*Assigned task*
Below are the records; copy each line in them that holds the word "glycerol".

(Dataset items)
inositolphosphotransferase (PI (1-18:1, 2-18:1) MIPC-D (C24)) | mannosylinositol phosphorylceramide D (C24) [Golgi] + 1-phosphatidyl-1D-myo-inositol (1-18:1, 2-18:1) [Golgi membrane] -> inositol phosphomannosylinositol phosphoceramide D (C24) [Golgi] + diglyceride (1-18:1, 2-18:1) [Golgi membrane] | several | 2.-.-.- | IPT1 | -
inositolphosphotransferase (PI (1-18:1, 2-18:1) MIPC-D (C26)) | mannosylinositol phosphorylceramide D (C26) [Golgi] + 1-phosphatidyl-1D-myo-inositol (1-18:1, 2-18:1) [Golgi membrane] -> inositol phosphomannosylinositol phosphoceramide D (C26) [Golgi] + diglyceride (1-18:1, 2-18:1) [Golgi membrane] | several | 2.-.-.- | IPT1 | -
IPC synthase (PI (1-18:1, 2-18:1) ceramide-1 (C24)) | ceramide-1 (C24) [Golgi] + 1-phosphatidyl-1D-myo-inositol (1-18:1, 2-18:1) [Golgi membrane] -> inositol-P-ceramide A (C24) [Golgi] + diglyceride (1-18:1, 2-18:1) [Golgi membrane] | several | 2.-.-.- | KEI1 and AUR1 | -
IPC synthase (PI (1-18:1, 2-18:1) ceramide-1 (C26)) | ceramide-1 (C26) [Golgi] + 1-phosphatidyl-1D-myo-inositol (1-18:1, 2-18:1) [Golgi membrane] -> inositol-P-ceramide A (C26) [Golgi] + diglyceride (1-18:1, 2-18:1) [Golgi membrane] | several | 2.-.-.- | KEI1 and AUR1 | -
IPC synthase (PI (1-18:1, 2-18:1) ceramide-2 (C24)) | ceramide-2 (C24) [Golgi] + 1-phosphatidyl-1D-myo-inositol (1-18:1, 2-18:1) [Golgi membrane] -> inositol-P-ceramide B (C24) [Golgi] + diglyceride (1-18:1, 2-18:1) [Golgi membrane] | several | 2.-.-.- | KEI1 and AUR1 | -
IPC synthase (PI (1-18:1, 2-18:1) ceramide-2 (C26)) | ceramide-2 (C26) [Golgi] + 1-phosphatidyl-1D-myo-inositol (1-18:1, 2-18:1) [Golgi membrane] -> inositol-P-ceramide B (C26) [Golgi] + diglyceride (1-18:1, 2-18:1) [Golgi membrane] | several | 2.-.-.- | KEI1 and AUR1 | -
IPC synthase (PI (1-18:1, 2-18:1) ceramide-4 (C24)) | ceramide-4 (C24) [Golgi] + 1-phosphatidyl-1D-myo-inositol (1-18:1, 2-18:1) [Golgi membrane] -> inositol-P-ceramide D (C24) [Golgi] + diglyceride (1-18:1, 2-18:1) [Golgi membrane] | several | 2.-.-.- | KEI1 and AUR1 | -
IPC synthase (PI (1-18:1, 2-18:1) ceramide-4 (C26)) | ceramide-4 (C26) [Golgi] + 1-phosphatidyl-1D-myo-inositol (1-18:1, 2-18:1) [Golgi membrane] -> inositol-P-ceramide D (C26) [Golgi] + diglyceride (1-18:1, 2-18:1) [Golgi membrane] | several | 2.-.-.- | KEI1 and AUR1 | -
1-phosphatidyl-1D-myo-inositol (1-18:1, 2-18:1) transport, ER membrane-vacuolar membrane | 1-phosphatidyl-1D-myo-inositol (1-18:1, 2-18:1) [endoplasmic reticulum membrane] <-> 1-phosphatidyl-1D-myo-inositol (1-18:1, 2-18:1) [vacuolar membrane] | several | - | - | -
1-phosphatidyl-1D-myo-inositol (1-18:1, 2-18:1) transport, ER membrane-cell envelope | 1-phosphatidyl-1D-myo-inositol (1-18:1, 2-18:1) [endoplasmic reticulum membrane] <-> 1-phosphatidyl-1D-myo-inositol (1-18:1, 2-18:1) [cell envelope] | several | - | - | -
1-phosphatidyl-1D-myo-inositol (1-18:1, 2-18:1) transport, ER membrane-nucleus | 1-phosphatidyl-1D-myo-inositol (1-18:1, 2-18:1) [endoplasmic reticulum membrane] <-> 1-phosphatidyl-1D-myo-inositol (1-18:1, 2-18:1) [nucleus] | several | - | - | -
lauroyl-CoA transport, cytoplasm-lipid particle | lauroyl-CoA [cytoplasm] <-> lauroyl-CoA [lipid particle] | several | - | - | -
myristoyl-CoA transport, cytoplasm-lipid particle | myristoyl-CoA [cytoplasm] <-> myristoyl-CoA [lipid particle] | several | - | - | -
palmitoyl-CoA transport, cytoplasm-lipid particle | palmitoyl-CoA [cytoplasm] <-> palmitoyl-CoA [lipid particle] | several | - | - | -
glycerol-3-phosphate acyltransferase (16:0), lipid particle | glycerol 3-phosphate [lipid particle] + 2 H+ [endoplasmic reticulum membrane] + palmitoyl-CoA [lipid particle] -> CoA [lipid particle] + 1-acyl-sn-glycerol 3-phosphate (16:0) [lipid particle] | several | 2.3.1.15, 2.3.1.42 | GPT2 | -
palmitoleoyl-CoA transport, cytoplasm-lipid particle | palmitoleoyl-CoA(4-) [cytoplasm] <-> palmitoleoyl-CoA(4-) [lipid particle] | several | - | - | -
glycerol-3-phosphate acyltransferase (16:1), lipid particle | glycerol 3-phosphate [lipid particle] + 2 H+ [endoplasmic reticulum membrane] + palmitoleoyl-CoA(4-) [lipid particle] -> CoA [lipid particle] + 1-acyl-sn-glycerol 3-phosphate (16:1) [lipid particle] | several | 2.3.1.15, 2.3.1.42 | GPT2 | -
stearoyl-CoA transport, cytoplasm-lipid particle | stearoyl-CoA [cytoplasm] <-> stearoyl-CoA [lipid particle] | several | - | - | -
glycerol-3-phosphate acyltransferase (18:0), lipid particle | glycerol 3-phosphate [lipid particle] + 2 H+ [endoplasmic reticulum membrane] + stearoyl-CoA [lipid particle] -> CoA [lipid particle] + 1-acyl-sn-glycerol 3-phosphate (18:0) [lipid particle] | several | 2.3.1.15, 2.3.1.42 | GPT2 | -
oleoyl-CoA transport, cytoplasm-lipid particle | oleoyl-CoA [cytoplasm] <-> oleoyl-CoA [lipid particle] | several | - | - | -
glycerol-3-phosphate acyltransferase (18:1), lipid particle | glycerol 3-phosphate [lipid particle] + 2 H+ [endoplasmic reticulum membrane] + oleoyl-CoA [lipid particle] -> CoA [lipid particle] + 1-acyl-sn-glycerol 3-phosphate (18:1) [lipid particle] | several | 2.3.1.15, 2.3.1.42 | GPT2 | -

*Problem solution*
glycerol-3-phosphate acyltransferase (16:0), lipid particle | glycerol 3-phosphate [lipid particle] + 2 H+ [endoplasmic reticulum membrane] + palmitoyl-CoA [lipid particle] -> CoA [lipid particle] + 1-acyl-sn-glycerol 3-phosphate (16:0) [lipid particle] | several | 2.3.1.15, 2.3.1.42 | GPT2 | -
glycerol-3-phosphate acyltransferase (16:1), lipid particle | glycerol 3-phosphate [lipid particle] + 2 H+ [endoplasmic reticulum membrane] + palmitoleoyl-CoA(4-) [lipid particle] -> CoA [lipid particle] + 1-acyl-sn-glycerol 3-phosphate (16:1) [lipid particle] | several | 2.3.1.15, 2.3.1.42 | GPT2 | -
glycerol-3-phosphate acyltransferase (18:0), lipid particle | glycerol 3-phosphate [lipid particle] + 2 H+ [endoplasmic reticulum membrane] + stearoyl-CoA [lipid particle] -> CoA [lipid particle] + 1-acyl-sn-glycerol 3-phosphate (18:0) [lipid particle] | several | 2.3.1.15, 2.3.1.42 | GPT2 | -
glycerol-3-phosphate acyltransferase (18:1), lipid particle | glycerol 3-phosphate [lipid particle] + 2 H+ [endoplasmic reticulum membrane] + oleoyl-CoA [lipid particle] -> CoA [lipid particle] + 1-acyl-sn-glycerol 3-phosphate (18:1) [lipid particle] | several | 2.3.1.15, 2.3.1.42 | GPT2 | -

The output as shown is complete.